Options for where to stay on a trip to Badlands National Park are somewhat limited.

Wall, South Dakota

If you want to enjoy a full day in Badlands National Park with either sunrise or sunset at the park, I recommend that you consider staying in Wall, South Dakota. You’ll have just a drive of a few miles from your hotel to the Pinnacles Entrance.

Lodging and dining options in Wall are somewhat limited, but we enjoyed a comfortable stay at the Best Western Plains Motel. While their free breakfast was not anywhere near among the best we’ve had, the staff were top-notch and the rooms appeared to have been refreshed and spruced up recently. I would definitely stay there again.

I recommend planning a two-night stay in Wall so you can spend one entire day in and around Badlands National Park.

Rapid City, South Dakota

If proximity to Badlands National Park is not a top priority for you, another option is to stay in Rapid City.
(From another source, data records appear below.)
MapMan bin: Amino acid metabolism > biosynthesis > pyruvate family > pyruvate-derived amino acids > acetolactate synthase complex > regulatory subunit
Species: Vaccinium macrocarpon
Database: MapMan bin assignment (PLAZA 5.0)
Identifier: 4.1.3.2.1.2
Parent terms: is a Amino acid metabolism > biosynthesis > pyruvate family > pyruvate-derived amino acids > acetolactate synthase complex

Genes assigned to this bin (1):
- vmacro00714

Keep in mind that you’ll need to plan for a drive of approximately one hour to reach the park, but if you’re planning for a shorter day, this could be a viable choice.

And there is definitely a broader range of dining and hotel options in Rapid City compared to Wall. So, if your visit to the Badlands is part of a bigger South Dakota road trip, you might find it makes a handy home base from which you can make Rapid City day trips.

The Residence Inn Rapid City would make a great option for a place to stay. We love how much room you get for the money at Residence Inns.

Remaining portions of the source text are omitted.